TASK OBJECTIVE – Look below for the lines from the one with "Source: Rummagene, which" to the one with "Column: pgen.1007281.s010.xlsx-Sheet1-SYMBOL", and copy exactly those lines, both ends included.

GIVEN RECORDS –
------------

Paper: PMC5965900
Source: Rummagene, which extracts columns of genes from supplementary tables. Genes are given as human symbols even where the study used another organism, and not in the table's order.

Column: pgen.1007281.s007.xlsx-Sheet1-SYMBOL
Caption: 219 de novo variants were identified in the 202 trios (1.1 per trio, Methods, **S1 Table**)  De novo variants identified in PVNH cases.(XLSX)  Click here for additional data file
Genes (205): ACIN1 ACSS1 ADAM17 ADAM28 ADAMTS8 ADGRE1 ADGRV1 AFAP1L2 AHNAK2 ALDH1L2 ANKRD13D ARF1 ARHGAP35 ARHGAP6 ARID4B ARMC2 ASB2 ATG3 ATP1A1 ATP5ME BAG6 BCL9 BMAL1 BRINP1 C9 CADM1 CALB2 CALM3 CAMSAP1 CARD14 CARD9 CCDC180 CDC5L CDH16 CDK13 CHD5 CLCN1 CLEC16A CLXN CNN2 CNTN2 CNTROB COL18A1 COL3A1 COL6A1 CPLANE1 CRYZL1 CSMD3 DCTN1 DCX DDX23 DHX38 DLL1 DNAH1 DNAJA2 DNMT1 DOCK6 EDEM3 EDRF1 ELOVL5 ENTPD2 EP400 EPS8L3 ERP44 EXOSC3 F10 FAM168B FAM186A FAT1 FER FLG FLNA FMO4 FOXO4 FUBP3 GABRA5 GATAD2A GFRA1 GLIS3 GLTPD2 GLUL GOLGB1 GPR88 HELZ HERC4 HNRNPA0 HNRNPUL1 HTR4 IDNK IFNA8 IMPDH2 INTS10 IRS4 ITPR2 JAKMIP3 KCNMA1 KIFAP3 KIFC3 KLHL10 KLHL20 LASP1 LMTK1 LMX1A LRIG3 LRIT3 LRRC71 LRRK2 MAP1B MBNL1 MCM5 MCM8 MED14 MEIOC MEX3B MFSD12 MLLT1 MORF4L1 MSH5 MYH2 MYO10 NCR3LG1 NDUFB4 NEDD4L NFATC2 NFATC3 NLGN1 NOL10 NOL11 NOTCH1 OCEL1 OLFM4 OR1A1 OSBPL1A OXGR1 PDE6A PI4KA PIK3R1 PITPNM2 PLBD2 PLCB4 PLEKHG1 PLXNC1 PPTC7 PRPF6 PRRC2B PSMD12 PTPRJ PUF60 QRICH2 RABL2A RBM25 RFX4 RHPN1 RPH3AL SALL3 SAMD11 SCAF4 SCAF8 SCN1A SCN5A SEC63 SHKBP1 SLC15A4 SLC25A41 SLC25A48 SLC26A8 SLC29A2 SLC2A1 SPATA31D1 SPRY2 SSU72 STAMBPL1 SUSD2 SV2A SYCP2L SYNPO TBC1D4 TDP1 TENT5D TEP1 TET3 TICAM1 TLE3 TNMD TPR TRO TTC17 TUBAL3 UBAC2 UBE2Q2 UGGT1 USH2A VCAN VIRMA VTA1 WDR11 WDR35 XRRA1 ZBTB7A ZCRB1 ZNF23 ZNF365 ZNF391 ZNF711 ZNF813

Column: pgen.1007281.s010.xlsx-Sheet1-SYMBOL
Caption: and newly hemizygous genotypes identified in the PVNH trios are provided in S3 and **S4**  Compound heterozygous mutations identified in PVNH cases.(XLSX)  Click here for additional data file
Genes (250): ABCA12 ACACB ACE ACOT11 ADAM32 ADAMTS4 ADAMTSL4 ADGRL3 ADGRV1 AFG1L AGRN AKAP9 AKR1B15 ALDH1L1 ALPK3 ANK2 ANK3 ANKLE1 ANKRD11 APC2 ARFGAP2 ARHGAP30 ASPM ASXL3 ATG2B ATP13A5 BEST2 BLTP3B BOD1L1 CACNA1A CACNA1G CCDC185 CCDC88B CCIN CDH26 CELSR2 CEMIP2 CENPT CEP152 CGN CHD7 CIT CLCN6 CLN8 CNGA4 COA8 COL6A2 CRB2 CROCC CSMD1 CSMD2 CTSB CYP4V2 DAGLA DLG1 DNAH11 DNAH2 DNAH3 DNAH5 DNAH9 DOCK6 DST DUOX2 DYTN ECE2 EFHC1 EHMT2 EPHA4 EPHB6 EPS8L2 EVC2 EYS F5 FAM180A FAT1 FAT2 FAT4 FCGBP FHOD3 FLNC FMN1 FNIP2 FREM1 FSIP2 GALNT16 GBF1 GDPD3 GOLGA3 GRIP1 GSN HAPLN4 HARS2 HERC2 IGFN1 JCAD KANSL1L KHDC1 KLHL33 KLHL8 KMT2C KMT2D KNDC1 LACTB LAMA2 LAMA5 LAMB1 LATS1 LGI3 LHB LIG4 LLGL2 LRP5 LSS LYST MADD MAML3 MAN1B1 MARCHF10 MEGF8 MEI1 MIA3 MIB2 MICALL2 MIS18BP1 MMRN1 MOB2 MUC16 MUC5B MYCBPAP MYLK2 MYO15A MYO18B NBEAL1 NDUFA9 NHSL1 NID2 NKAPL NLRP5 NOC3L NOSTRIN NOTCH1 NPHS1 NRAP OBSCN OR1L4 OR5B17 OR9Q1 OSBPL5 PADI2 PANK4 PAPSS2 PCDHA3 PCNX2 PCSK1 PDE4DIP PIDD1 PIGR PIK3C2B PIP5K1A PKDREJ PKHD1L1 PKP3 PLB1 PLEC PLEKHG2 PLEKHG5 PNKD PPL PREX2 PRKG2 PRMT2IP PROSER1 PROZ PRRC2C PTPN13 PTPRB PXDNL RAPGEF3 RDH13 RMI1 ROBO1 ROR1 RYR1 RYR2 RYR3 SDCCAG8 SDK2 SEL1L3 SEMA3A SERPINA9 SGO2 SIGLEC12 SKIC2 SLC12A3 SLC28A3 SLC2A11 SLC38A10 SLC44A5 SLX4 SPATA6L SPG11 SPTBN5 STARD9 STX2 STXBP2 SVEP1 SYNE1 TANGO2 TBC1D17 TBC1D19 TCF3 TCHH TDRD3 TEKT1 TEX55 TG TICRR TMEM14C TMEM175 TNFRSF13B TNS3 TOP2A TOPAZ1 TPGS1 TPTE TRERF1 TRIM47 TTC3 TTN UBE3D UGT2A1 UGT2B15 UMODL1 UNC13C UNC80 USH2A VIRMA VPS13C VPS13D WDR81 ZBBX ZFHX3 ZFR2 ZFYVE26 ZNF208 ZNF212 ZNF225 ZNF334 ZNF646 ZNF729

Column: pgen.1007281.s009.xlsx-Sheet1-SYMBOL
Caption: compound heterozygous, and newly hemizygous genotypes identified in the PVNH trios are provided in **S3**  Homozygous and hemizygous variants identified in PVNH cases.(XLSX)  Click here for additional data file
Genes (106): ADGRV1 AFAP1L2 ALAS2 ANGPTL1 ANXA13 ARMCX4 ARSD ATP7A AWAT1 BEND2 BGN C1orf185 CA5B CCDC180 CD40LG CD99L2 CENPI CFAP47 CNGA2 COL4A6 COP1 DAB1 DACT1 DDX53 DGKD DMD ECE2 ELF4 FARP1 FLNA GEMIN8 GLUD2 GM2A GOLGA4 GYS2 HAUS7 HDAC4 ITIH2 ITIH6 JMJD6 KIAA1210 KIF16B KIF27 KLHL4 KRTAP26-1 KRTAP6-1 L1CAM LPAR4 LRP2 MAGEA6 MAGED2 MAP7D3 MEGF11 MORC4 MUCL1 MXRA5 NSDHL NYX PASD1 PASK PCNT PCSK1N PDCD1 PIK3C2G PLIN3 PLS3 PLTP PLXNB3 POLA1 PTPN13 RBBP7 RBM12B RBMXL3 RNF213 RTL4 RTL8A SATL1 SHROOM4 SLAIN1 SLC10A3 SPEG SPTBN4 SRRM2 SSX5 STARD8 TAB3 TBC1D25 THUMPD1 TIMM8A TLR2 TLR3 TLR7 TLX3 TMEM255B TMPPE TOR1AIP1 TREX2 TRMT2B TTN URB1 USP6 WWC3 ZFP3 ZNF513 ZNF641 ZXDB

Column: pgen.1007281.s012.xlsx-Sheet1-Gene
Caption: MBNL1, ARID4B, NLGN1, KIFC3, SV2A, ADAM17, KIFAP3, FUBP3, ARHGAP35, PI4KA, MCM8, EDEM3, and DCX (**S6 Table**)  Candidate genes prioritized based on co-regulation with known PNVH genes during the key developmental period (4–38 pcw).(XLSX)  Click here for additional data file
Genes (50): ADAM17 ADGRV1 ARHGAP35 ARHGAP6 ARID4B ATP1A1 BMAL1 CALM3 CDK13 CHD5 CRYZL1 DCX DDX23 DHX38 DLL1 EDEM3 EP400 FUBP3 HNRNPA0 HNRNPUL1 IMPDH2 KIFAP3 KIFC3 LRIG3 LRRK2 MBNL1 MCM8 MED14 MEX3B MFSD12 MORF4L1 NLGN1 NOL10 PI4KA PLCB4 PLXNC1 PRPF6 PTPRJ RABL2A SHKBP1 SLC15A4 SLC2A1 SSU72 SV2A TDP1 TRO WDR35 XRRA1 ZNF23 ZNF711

------------

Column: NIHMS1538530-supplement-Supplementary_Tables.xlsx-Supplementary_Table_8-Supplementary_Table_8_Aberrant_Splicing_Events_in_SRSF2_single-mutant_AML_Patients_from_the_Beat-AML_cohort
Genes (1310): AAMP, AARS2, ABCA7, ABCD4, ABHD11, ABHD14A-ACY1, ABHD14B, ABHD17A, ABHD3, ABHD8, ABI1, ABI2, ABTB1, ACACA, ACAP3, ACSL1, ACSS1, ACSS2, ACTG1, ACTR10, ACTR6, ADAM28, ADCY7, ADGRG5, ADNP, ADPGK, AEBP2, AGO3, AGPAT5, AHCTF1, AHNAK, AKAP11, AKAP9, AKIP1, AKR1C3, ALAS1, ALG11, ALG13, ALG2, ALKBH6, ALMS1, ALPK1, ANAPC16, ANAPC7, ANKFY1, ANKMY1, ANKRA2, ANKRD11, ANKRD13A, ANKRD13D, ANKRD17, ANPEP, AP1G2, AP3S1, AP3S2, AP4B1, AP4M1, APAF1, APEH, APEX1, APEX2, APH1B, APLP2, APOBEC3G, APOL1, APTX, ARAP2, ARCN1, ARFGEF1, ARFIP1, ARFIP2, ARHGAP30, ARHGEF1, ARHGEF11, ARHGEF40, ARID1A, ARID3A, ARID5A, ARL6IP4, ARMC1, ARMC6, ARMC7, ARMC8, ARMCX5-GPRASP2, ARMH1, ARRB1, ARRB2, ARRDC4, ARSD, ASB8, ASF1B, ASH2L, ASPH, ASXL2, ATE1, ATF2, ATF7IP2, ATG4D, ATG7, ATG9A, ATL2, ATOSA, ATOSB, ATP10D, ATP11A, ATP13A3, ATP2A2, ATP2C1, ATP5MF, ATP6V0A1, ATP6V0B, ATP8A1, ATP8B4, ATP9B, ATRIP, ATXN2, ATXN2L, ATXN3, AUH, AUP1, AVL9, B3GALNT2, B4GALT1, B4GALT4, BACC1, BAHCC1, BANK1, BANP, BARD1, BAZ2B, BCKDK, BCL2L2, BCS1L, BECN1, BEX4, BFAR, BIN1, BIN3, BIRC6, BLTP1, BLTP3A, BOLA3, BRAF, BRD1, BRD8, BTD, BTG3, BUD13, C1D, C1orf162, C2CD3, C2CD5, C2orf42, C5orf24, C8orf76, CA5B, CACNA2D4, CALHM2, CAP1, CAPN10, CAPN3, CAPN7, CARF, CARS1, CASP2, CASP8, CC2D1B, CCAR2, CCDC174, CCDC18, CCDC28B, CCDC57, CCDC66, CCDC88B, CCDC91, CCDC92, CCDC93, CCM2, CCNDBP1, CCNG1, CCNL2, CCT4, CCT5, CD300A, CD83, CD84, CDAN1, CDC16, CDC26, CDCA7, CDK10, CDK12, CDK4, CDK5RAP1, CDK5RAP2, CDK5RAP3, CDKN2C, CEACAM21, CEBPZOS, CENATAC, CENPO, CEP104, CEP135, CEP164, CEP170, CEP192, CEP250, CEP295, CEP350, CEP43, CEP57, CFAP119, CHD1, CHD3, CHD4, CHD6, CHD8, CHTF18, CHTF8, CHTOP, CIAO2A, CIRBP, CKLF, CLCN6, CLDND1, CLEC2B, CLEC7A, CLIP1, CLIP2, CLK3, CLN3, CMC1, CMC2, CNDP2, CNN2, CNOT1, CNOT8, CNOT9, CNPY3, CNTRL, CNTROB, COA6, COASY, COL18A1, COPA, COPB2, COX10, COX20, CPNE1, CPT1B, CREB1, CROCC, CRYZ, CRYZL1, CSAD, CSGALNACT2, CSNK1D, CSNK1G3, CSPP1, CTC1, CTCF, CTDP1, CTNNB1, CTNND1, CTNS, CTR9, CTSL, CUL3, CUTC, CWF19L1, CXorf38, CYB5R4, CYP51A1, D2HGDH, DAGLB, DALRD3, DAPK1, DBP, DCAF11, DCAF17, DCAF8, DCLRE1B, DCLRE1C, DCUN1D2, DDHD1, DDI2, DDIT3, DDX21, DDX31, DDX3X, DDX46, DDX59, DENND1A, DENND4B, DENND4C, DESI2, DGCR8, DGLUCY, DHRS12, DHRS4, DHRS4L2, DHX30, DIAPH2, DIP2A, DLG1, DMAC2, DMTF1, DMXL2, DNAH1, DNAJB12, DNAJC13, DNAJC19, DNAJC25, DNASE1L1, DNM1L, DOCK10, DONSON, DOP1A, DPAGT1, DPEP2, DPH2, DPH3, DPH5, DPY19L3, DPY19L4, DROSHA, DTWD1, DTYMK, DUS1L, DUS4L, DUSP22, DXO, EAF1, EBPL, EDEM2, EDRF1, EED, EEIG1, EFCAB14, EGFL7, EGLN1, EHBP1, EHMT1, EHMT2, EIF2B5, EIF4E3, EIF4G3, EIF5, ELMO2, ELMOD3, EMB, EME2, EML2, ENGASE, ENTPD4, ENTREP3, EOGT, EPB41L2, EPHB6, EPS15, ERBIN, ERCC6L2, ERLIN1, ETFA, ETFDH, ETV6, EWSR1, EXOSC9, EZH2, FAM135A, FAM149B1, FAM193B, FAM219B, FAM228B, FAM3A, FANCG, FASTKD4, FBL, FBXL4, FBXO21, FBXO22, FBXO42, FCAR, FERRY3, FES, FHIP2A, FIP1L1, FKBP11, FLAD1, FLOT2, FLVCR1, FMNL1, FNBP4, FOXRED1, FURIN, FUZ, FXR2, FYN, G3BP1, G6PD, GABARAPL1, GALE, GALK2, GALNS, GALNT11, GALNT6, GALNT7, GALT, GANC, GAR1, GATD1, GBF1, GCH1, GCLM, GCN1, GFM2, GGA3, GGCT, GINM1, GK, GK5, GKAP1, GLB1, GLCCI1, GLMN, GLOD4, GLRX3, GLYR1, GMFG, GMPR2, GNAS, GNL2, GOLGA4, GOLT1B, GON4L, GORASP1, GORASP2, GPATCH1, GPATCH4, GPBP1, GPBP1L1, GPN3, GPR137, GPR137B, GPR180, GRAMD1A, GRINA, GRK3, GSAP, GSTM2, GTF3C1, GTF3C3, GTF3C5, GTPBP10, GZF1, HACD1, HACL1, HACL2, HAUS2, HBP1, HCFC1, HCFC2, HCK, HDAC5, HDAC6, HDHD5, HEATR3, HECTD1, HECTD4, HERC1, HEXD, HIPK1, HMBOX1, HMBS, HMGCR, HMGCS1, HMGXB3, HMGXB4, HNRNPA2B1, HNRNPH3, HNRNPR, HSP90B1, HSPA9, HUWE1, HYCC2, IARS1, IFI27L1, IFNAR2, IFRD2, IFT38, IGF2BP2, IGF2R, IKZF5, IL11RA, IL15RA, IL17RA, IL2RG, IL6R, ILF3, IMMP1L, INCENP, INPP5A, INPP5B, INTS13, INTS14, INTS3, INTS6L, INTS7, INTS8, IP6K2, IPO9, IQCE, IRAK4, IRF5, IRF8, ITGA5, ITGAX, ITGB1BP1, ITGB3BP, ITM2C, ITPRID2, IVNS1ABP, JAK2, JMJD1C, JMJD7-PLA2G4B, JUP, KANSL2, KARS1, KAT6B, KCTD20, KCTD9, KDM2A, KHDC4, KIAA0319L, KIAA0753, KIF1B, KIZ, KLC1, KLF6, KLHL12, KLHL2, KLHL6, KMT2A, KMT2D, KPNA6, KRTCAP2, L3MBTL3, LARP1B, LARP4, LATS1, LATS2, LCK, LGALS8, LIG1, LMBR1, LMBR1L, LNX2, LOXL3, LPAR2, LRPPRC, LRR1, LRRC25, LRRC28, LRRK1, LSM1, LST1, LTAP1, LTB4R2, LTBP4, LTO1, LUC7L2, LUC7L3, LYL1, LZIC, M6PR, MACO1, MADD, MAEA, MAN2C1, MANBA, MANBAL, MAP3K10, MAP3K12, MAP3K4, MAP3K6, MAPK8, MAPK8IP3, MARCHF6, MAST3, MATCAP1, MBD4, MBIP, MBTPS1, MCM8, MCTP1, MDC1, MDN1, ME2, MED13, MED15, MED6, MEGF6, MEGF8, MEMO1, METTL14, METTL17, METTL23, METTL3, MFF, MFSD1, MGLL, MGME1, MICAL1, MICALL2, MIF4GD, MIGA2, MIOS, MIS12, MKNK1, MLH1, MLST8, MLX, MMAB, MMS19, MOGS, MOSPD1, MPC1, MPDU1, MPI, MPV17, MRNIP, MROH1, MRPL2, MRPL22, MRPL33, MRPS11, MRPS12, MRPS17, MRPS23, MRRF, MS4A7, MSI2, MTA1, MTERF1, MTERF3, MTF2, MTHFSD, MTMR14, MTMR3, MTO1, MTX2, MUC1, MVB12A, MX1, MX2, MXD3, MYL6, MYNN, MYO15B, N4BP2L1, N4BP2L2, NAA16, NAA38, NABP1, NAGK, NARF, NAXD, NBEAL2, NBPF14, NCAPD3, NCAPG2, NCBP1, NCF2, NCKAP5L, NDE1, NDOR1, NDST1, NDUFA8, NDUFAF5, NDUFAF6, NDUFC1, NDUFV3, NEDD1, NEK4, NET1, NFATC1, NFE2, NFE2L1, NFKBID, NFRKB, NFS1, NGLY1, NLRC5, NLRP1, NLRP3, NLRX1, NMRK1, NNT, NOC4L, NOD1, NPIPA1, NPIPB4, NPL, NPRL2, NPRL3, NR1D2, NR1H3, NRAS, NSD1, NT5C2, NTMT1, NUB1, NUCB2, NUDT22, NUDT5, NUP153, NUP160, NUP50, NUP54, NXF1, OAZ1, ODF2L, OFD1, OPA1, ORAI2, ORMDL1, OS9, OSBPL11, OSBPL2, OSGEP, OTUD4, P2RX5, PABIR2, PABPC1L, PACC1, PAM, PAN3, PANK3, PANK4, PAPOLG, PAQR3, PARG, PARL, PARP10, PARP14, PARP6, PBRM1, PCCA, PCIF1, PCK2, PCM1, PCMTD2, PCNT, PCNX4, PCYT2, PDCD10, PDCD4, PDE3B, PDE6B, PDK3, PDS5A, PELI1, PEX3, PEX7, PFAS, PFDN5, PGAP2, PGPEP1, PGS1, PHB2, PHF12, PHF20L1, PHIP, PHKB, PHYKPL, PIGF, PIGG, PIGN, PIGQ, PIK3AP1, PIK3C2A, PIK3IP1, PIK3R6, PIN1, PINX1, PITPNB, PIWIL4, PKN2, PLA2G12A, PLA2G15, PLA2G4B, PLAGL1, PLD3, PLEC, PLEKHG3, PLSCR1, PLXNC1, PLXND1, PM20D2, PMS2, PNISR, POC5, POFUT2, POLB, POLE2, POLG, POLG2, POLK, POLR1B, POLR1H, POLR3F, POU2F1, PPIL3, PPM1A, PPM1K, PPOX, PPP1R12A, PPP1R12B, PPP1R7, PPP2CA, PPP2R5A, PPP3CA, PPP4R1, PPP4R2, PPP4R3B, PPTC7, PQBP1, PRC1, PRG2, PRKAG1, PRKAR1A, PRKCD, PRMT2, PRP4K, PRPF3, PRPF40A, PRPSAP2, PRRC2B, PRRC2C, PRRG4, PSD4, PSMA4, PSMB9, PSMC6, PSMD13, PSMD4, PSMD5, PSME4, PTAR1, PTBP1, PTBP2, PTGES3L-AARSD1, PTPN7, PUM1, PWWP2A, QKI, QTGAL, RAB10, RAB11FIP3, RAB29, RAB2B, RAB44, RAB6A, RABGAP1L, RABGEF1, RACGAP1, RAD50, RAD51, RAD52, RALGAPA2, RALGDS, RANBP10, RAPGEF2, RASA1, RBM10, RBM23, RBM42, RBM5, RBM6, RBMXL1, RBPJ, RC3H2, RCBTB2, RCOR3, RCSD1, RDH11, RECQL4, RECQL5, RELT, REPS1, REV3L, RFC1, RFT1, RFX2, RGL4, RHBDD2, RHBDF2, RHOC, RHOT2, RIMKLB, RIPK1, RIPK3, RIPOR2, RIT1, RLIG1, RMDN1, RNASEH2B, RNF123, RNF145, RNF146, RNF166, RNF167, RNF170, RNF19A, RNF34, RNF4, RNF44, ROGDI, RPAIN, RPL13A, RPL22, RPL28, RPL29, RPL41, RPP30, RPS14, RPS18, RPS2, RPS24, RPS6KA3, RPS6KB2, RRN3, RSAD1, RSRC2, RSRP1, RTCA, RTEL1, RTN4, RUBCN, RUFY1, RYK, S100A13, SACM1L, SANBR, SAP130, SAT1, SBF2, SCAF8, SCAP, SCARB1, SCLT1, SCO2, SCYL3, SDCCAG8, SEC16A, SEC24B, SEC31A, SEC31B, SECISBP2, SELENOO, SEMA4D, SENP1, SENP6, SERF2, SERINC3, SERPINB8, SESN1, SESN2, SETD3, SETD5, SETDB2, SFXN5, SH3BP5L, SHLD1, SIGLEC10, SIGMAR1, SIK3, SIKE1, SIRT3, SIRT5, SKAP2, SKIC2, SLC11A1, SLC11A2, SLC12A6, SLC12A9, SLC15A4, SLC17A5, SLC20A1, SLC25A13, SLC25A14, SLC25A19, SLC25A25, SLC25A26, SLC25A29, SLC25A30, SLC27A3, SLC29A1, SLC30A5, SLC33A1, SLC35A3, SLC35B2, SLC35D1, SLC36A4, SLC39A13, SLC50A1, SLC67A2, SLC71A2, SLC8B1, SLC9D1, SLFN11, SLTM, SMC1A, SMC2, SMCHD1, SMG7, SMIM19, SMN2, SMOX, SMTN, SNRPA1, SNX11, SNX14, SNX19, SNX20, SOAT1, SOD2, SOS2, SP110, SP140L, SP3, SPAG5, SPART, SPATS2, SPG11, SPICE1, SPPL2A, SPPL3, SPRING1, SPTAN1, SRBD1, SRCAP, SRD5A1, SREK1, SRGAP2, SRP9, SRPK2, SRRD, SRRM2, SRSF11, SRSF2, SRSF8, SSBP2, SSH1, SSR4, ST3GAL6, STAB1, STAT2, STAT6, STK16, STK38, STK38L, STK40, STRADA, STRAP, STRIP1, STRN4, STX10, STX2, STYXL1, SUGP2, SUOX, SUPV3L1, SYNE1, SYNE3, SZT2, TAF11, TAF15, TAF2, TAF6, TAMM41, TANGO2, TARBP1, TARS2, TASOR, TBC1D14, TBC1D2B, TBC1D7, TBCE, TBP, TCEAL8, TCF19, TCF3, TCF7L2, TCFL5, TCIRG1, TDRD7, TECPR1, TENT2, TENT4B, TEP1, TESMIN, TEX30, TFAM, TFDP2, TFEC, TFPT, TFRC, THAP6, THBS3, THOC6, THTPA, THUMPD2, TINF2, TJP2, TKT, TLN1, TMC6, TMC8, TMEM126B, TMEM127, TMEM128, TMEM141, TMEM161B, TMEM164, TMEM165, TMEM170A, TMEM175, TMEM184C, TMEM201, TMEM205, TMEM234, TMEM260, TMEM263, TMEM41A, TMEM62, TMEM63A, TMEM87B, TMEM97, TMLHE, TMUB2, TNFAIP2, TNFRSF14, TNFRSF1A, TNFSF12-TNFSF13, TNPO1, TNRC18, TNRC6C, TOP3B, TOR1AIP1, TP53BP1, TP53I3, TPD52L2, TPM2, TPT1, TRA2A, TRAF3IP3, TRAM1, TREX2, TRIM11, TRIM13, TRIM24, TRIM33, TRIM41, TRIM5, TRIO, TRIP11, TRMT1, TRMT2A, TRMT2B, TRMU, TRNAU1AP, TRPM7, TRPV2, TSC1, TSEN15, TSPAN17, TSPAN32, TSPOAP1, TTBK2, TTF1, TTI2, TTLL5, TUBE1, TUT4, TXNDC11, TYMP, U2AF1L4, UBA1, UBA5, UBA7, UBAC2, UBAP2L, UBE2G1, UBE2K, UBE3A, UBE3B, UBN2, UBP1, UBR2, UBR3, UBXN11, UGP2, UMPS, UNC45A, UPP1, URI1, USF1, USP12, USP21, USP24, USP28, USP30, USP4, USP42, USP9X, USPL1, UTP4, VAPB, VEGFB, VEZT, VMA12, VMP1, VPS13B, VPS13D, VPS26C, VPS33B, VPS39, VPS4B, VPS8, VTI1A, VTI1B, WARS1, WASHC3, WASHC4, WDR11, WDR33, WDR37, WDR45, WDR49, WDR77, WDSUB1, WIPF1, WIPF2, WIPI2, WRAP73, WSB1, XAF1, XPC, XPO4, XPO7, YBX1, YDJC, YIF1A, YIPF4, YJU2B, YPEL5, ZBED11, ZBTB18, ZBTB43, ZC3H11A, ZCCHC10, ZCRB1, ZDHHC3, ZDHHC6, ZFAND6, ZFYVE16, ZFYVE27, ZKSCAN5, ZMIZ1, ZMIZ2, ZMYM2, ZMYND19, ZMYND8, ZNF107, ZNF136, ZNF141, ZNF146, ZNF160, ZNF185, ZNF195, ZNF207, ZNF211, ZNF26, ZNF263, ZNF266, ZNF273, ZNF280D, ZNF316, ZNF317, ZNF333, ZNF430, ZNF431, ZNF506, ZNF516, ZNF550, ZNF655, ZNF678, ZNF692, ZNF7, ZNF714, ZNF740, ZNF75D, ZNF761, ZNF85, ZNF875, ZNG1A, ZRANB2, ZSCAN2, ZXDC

------------

SOLUTION TO THIS PROBLEM –
Source: Rummagene, which extracts columns of genes from supplementary tables. Genes are given as human symbols even where the study used another organism, and not in the table's order.

Column: pgen.1007281.s007.xlsx-Sheet1-SYMBOL
Caption: 219 de novo variants were identified in the 202 trios (1.1 per trio, Methods, **S1 Table**)  De novo variants identified in PVNH cases.(XLSX)  Click here for additional data file
Genes (205): ACIN1 ACSS1 ADAM17 ADAM28 ADAMTS8 ADGRE1 ADGRV1 AFAP1L2 AHNAK2 ALDH1L2 ANKRD13D ARF1 ARHGAP35 ARHGAP6 ARID4B ARMC2 ASB2 ATG3 ATP1A1 ATP5ME BAG6 BCL9 BMAL1 BRINP1 C9 CADM1 CALB2 CALM3 CAMSAP1 CARD14 CARD9 CCDC180 CDC5L CDH16 CDK13 CHD5 CLCN1 CLEC16A CLXN CNN2 CNTN2 CNTROB COL18A1 COL3A1 COL6A1 CPLANE1 CRYZL1 CSMD3 DCTN1 DCX DDX23 DHX38 DLL1 DNAH1 DNAJA2 DNMT1 DOCK6 EDEM3 EDRF1 ELOVL5 ENTPD2 EP400 EPS8L3 ERP44 EXOSC3 F10 FAM168B FAM186A FAT1 FER FLG FLNA FMO4 FOXO4 FUBP3 GABRA5 GATAD2A GFRA1 GLIS3 GLTPD2 GLUL GOLGB1 GPR88 HELZ HERC4 HNRNPA0 HNRNPUL1 HTR4 IDNK IFNA8 IMPDH2 INTS10 IRS4 ITPR2 JAKMIP3 KCNMA1 KIFAP3 KIFC3 KLHL10 KLHL20 LASP1 LMTK1 LMX1A LRIG3 LRIT3 LRRC71 LRRK2 MAP1B MBNL1 MCM5 MCM8 MED14 MEIOC MEX3B MFSD12 MLLT1 MORF4L1 MSH5 MYH2 MYO10 NCR3LG1 NDUFB4 NEDD4L NFATC2 NFATC3 NLGN1 NOL10 NOL11 NOTCH1 OCEL1 OLFM4 OR1A1 OSBPL1A OXGR1 PDE6A PI4KA PIK3R1 PITPNM2 PLBD2 PLCB4 PLEKHG1 PLXNC1 PPTC7 PRPF6 PRRC2B PSMD12 PTPRJ PUF60 QRICH2 RABL2A RBM25 RFX4 RHPN1 RPH3AL SALL3 SAMD11 SCAF4 SCAF8 SCN1A SCN5A SEC63 SHKBP1 SLC15A4 SLC25A41 SLC25A48 SLC26A8 SLC29A2 SLC2A1 SPATA31D1 SPRY2 SSU72 STAMBPL1 SUSD2 SV2A SYCP2L SYNPO TBC1D4 TDP1 TENT5D TEP1 TET3 TICAM1 TLE3 TNMD TPR TRO TTC17 TUBAL3 UBAC2 UBE2Q2 UGGT1 USH2A VCAN VIRMA VTA1 WDR11 WDR35 XRRA1 ZBTB7A ZCRB1 ZNF23 ZNF365 ZNF391 ZNF711 ZNF813

Column: pgen.1007281.s010.xlsx-Sheet1-SYMBOL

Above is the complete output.